Travelling the venture highway

THREE of the State’s leaders in technological developments have joined forces to improve Internet-based communications.

QPSX Ltd, the Australian Telecommunications Cooperative Research Centre, and the University of WA have formed a joint venture company to develop what they call Circuits over Internet Protocol (CoIP), which it is hoped will minimise delays between the sending and receiving of voice data.

While physical copper or fibre networks allow for the virtually instantaneous transmission of voices, the use of current satellite technology in telephony can cause delays of up to 400 milliseconds each way.

The yet-to-be-named company is hoping that users of standard circuit-based equipment will move in increasing numbers to Voice over Internet Protocol (VoIP) networks for transmitting voice data.

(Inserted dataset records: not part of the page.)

sucrose degradation IV (sucrose phosphorylase) in Faecalibacterium taiwanense
Subsystem of faecalibacterium_taiwanense (brovolia/bacmodel), a genome-scale metabolic model of Faecalibacterium taiwanense. It holds 12 reactions and 5 genes.

- ATP + D-Fructose -> H+ + ADP + D-fructose-6-phosphate in the cytosol. ATP:D-fructose 6-phosphotransferase (EC 2.7.1.1, 2.7.1.2), encoded by scaffold4_size319973_18.
- D-glucose-6-phosphate <-> D-fructose-6-phosphate in the cytosol. D-glucose-6-phosphate aldose-ketose-isomerase (EC 5.3.1.9), encoded by scaffold1_size448814_269 or scaffold8_size144476_58.
- beta-D-Glucose 6-phosphate <-> D-fructose-6-phosphate in the cytosol. beta-D-Glucose 6-phosphate ketol-isomerase (EC 5.3.1.9), encoded by scaffold1_size448814_269 or scaffold8_size144476_58.
- Glucose-1-phosphate <-> D-glucose-6-phosphate in the cytosol. alpha-D-Glucose 1-phosphate 1,6-phosphomutase (EC 5.4.2.2), encoded by scaffold2_size492260_259.
- D-glucose-6-phosphate <-> beta-D-Glucose 6-phosphate in the cytosol. alpha-D-Glucose 6-phosphate ketol-isomerase (EC 5.3.1.9), encoded by scaffold1_size448814_269 or scaffold8_size144476_58.
- Glucose-1-phosphate <-> beta-D-Glucose 6-phosphate in the cytosol. alpha-D-glucose 1,6-phosphomutase (EC 5.4.2.2), encoded by scaffold2_size492260_259.
- Ribose 1-phosphate <-> ribose-5-phosphate in the cytosol. D-Ribose 1,5-phosphomutase (EC 5.4.2.7), encoded by scaffold2_size492260_242 or scaffold2_size492260_259.
- alpha-D-Hexose 1-phosphate <-> alpha-D-Hexose 6-phosphate in the cytosol. alpha-D-Hexose 1-phosphate 1,6-phosphomutase (EC 5.4.2.2), encoded by scaffold2_size492260_259.
- ATP + D-Fructose -> H+ + ADP + 6-O-phosphonato-beta-D-fructofuranose in the cytosol. ATP:D-fructose 6-phosphotransferase (EC 2.7.1.1, 2.7.1.2), encoded by scaffold4_size319973_18.
- 6-O-phosphonato-alpha-D-glucopyranose <-> 6-O-phosphonato-beta-D-fructofuranose in the cytosol. alpha-D-Glucose 6-phosphate ketol-isomerase (EC 5.3.1.9), encoded by scaffold1_size448814_269 or scaffold8_size144476_58.
- Ribose 1-phosphate <-> alpha-D-Ribose 5-phosphate in the cytosol. D-Ribose 1,5-phosphomutase (EC 5.4.2.7), encoded by scaffold2_size492260_242 or scaffold2_size492260_259.
- ATP + FRUCTOSE -> H+ + ADP + 6-O-phosphonato-beta-D-fructofuranose in the cytosol. ATP:D-fructose 6-phosphotransferase (EC 2.7.1.1, 2.7.1.2), encoded by scaffold4_size319973_18.

Genes: scaffold4_size319973_18, scaffold1_size448814_269, scaffold8_size144476_58, scaffold2_size492260_259, scaffold2_size492260_242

QPSX general manager Matt Callahan said while using Internet Protocol could be cheaper and more efficient than normal phone networks, it would not provide a guaranteed quality of service.

This was not such a problem with applications like email, he said, which was not a medium for

instant communication, but was crucial to phone conversations.

Mr Callahan said once the company’s product could be commercialised, sales would be targeted to generally medium-sized enterprises that wanted to move to using new technologies without completely disrupting their existing networks. He said existing local area networks would be used as a base on which to install CoIP.

The QPSX-ATcrc-UWA venture has planned to develop a commercial product in the next 12 months, but its participants have acknowledged they have to be reasonably clever in the marketing of their wares if the venture is to compete with the big names in this field from the US.

In this respect, the venture has chosen to use open standards (rather than proprietary products) to develop CoIP so it is not limited to using or providing equipment from one source.

“There’s no point in going head-to-head with Nortel and Cisco,” Mr Callahan said. “So we’ll achieve wins at the enterprise level where the big companies have less power. Within the spaces we play in, we can provide quality of service.”

The venture’s present headquarters are in UWA’s physics building, but as a result of the university’s efforts to consolidate the locations of its various telecommunications units, it will move in August to the TISC building on the corner of Broadway.

The venture will be backed through the next year by $2 million in cash and in-kind work, and will thereafter seek additional investors. Although a board is yet to be officially named, it is believed the venture will be led by ATcrc CEO Dr Leith Campbell, QPSX CEO Graham Griffiths, and UWA Professor of Telecommunication Tony Cantoni.

Mr Callahan said the venture was keen to prove there were alternative ways to develop and commercialise products than to rely solely on venture capital inputs.

QPSX’s view on the subject was to become involved in projects at an early stage and contribute experience and skills, instead of just money, to develop the project.